The first liqueur to be introduced to the House of Lords in England has now launches its whisky 15 year old edition in Malaysia.

Drambuie has an over 260 year of history, story has it that it was the personal liqueur belonging to Prince Charles Edward Stuart of Scotland. He gave it away as a gift to the chief of the Highland Clan, John McKinnon who aided him during his escape to The Isle of Skye in 1746.

Rusty Nail is a famous cocktail that uses a combination of Drambuie and Scotch whisky. Its origin is uncertain but the name first appeared on the menu of an infamous club in New York, the ‘21’ Club. There are now many classic cocktails that use Drambuie in replacement of the original base are adding “rusty” into their titles. In the launch dinner, the Rusty Caipirinha used Drambuie to replace Cachaça.

Rusty Caipirinha: Drambuie, lime and sugar

The Global Brand Ambassador for Drambuie, Jamie Stephenson spent a day in Kuala Lumpur to provide training to the local bartenders in using the two varieties as base for drinks. He gave an insightful history on the creation of some classic cocktails, the brand and the spirit world. A lot about the prohibition was in his presentation because many great recipes were designed in that period of time.

       

The dinner - from the writer’s point of view:


Drambuie Original (liqueur) and Drambuie whisky 15 year old were introduced to the dinner hosted for two tables of 12 guests. Rusty Caipirinha was the starter drink and was paired with a choice of either cauliflower soup or mushroom soup. The citrusy in the drink cut through the creaminess of the soup that opened up one’s appetite.

Main course was pan-seared sea bass on cream peas with leek and beef bacon OR roast black Angus beef tenderloin with Yorkshire pudding, potato and gravy. Drambuie Original on the rocks was the drink for this course. It had a winter feel about having Yorkshire pudding and liqueur at the same time. The liqueur’s floral and honey sweetness and the not overly powering maltiness went smoothly with the fish or the beef, it could have been any food in that matter.

Dessert was date pudding with vanilla ice cream and paired with Drambuie whisky with coke or soda. The distinctive Speyside character in the whisky was apparent and that was brought out by the ice cream.

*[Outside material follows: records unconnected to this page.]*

Lysophospholipase L2 (2-acylglycerophosphoglycerol, n-C18:0) | 2-Acyl-sn-glycero-3-phosphoglycerol octadecanoyl + H2O ⇌ H+ + ocdca + Glycerophosphoglycerol | cytosol | 3.1.1.5 | WP_058963045.1 | -
Lysophospholipase L1 (2-acylglycerophosphoglycerol, n-C14:1) (periplasm) | 1-Acyl-sn-glycero-3-phosphoglycerol tetradec-7-enoyl + H2O ⇌ H+ + Glycerophosphoglycerol + tetradecenoate | cytosol | 3.1.1.5 | WP_058963045.1 | -
Lysophospholipase L2 (2-acylglycerophosphoglycerol, n-C14:0) | 2-Acyl-sn-glycero-3-phosphoglycerol tetradecanoyl + H2O ⇌ H+ + Glycerophosphoglycerol + Myristic acid | cytosol | 3.1.1.5 | WP_058963045.1 | -
Lysophospholipase L2 (2-acylglycerophosphoglycerol, n-C18:1) | 2-Acyl-sn-glycero-3-phosphoglycerol octadec-11-enoyl + H2O ⇌ H+ + Glycerophosphoglycerol + octadecenoate | cytosol | 3.1.1.5 | WP_058963045.1 | -
Lysophospholipase L1 (2-acylglycerophosphoglycerol, n-C14:0) (periplasm) | 1-Acyl-sn-glycero-3-phosphoglycerol tetradecanoyl + H2O ⇌ H+ + Glycerophosphoglycerol + Myristic acid | cytosol | 3.1.1.5 | WP_058963045.1 | -
Lysophospholipase L1 (2-acylglycerophosphoglycerol, n-C18:1) (periplasm) | 1-Acyl-sn-glycero-3-phosphoglycerol octadec-11-enoyl + H2O ⇌ H+ + Glycerophosphoglycerol + octadecenoate | cytosol | 3.1.1.5 | WP_058963045.1 | -
Lysophospholipase L2 (2-acylglycerophosphoglycerol, n-C16:1) | 2-Acyl-sn-glycero-3-phosphoglycerol hexadec-9-enoyl + H2O ⇌ H+ + Glycerophosphoglycerol + hexadecenoate | cytosol | 3.1.1.5 | WP_058963045.1 | -
fatty-acid--CoA ligase (hexadecenoate), peroxisomal | ATP + CoA + hexadecenoate → Hexadecenoyl-CoA + PPi + AMP | cytosol | - | WP_058965389.1 or WP_058963796.1 | -
Lysophospholipase L2 (2-acylglycerophosphoethanolamine, n-C16:1) | 2-Acyl-sn-glycero-3-phosphoethanolamine hexadec-9-enoyl + H2O ⇌ H+ + Glycerophosphoethanolamine + hexadecenoate | cytosol | 3.1.1.5 | WP_058963045.1 | -
Lysophospholipase L1 (2-acylglycerophosphoethanolamine, n-C14:1) (periplasm) | 1-Acyl-sn-glycero-3-phosphoethanolamine tetradec-7-enoyl + H2O ⇌ H+ + Glycerophosphoethanolamine + tetradecenoate | cytosol | 3.1.1.5 | WP_058963045.1 | -
fatty-acid--CoA ligase (octadecenoate) | ATP + CoA + octadecenoate → Octadecenoyl-CoA + PPi + AMP | cytosol | - | WP_058965389.1 or WP_058963796.1 | -
1-tetradecanoyl-sn-glycerol 3-phosphate O-acyltransferase (n-C14:0) | Myristoyl-ACP + 1-tetradecanoyl-sn-glycerol 3-phosphate + H+ → ACP + 1,2-ditetradecanoyl-sn-glycerol 3-phosphate | cytosol | 2.3.1.51 | ACESYO_RS06100 [WP_058963606.1] or ACESYO_RS02605 [WP_242868312.1] | -
CDP-diacylglycerol synthetase (n-C14:0) | CTP + 1,2-ditetradecanoyl-sn-glycerol 3-phosphate → PPi + H+ + CDP-1,2-ditetradecanoylglycerol | cytosol | 2.7.7.41 | WP_058963081.1 | -
isohexadecanoyl-phosphatidate cytidylyltransferase | 1,2-diisohexadecanoyl-sn-glycerol 3-phosphate + CTP → CDP-1,2-diisohexadecanoylglycerol + PPi + H+ | cytosol | 2.7.7.41 | WP_058963081.1 | -
Lactose galactohydrolase | LACT + H2O ⇌ D-Glucose + Galactose | cytosol | 3.2.1.108, 3.2.1.23 | WP_058966066.1 or WP_058962810.1 | -
Maltodextrin glucosidase (maltotetraose) | H2O + Maltotetraose ⇌ D-Glucose + Amylotriose | cytosol | - | WP_058964258.1 or WP_242868303.1 | -
Maltodextrin glucosidase (maltoheptaose) | Maltoheptaose + H2O ⇌ D-Glucose + Maltohexaose | cytosol | - | WP_058964258.1 or WP_242868303.1 | -
Amylomaltase (maltohexaose) | Maltose + Maltohexaose ⇌ D-Glucose + Maltoheptaose | cytosol | 2.4.1.25 | WP_242868313.1 or WP_077138446.1 or WP_058964262.1 | -
Maltodextrin phosphorylase (maltohexaose) | Phosphate + Maltohexaose ⇌ Glucose-1-phosphate + Maltopentaose | cytosol | - | WP_058964147.1 or WP_058964263.1 | -
Maltodextrin phosphorylase (maltopentaose) | Maltopentaose + Phosphate ⇌ Glucose-1-phosphate + Maltotetraose | cytosol | - | WP_058964147.1 or WP_058964263.1 | -
1,4-alpha-glucan-branching enzyme | Phosphate + Glycogen ⇌ Glucose-1-phosphate + glycogen(n-1) | cytosol | - | WP_058964147.1 or WP_058964263.1 | -
glycogen synthase (ADPGlc) | glycogen(n-1) + ADPglucose ⇌ Glycogen + ADP | cytosol | 2.4.1.21 | WP_242868291.1 or WP_058963568.1 | -
CDP-diacylglycerol synthetase (n-C14:1) | 1,2-ditetradec-7-enoyl-sn-glycerol 3-phosphate + CTP → CDP-1,2-ditetradec-7-enoylglycerol + PPi + H+ | cytosol | 2.7.7.41 | WP_058963081.1 | -
13-methyl-3-oxo-tetra-decanoyl-ACP:NADP+ oxidoreductase | 13-methyl-3-oxo-tetra-decanoyl-ACP + NADPH + H+ ⇌ 13-methyl-3-hydroxy-tetra-decanoyl-ACP + NADP | cytosol | 1.1.1.0 | WP_058966618.1 | -
13-methyl-3-hydroxy-tetra-decanoyl-ACP hydro-lyase | 13-methyl-3-hydroxy-tetra-decanoyl-ACP ⇌ 13-methyl-trans-tetra-dec-2-enoyl-ACP + H2O | cytosol | 4.2.1.0 | fabZ [WP_058966095.1] | -
8-methyl-3-oxo-nonanoyl-ACP:NADP+ oxidoreductase | 8-methyl-3-oxo-nonanoyl-ACP + NADPH + H+ ⇌ 8-methyl-3-hydroxy-nonanoyl-ACP + NADP | cytosol | 1.1.1.0 | WP_058966618.1 | -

If I had a choice, I would drop the ice cream into a neat Drambuie whisky in root beer style but that would have made an expensive dish.

Drambuie Original (40% ABV) and Drambuie 15 (43%  ABV) 750ml bottle will be available from 1st of December onwards in most liquor stores and supermarket in the Klang Valley.

The distributor for Drambuie in Malaysia is Fortier Wines and Spirits Sdn Bhd.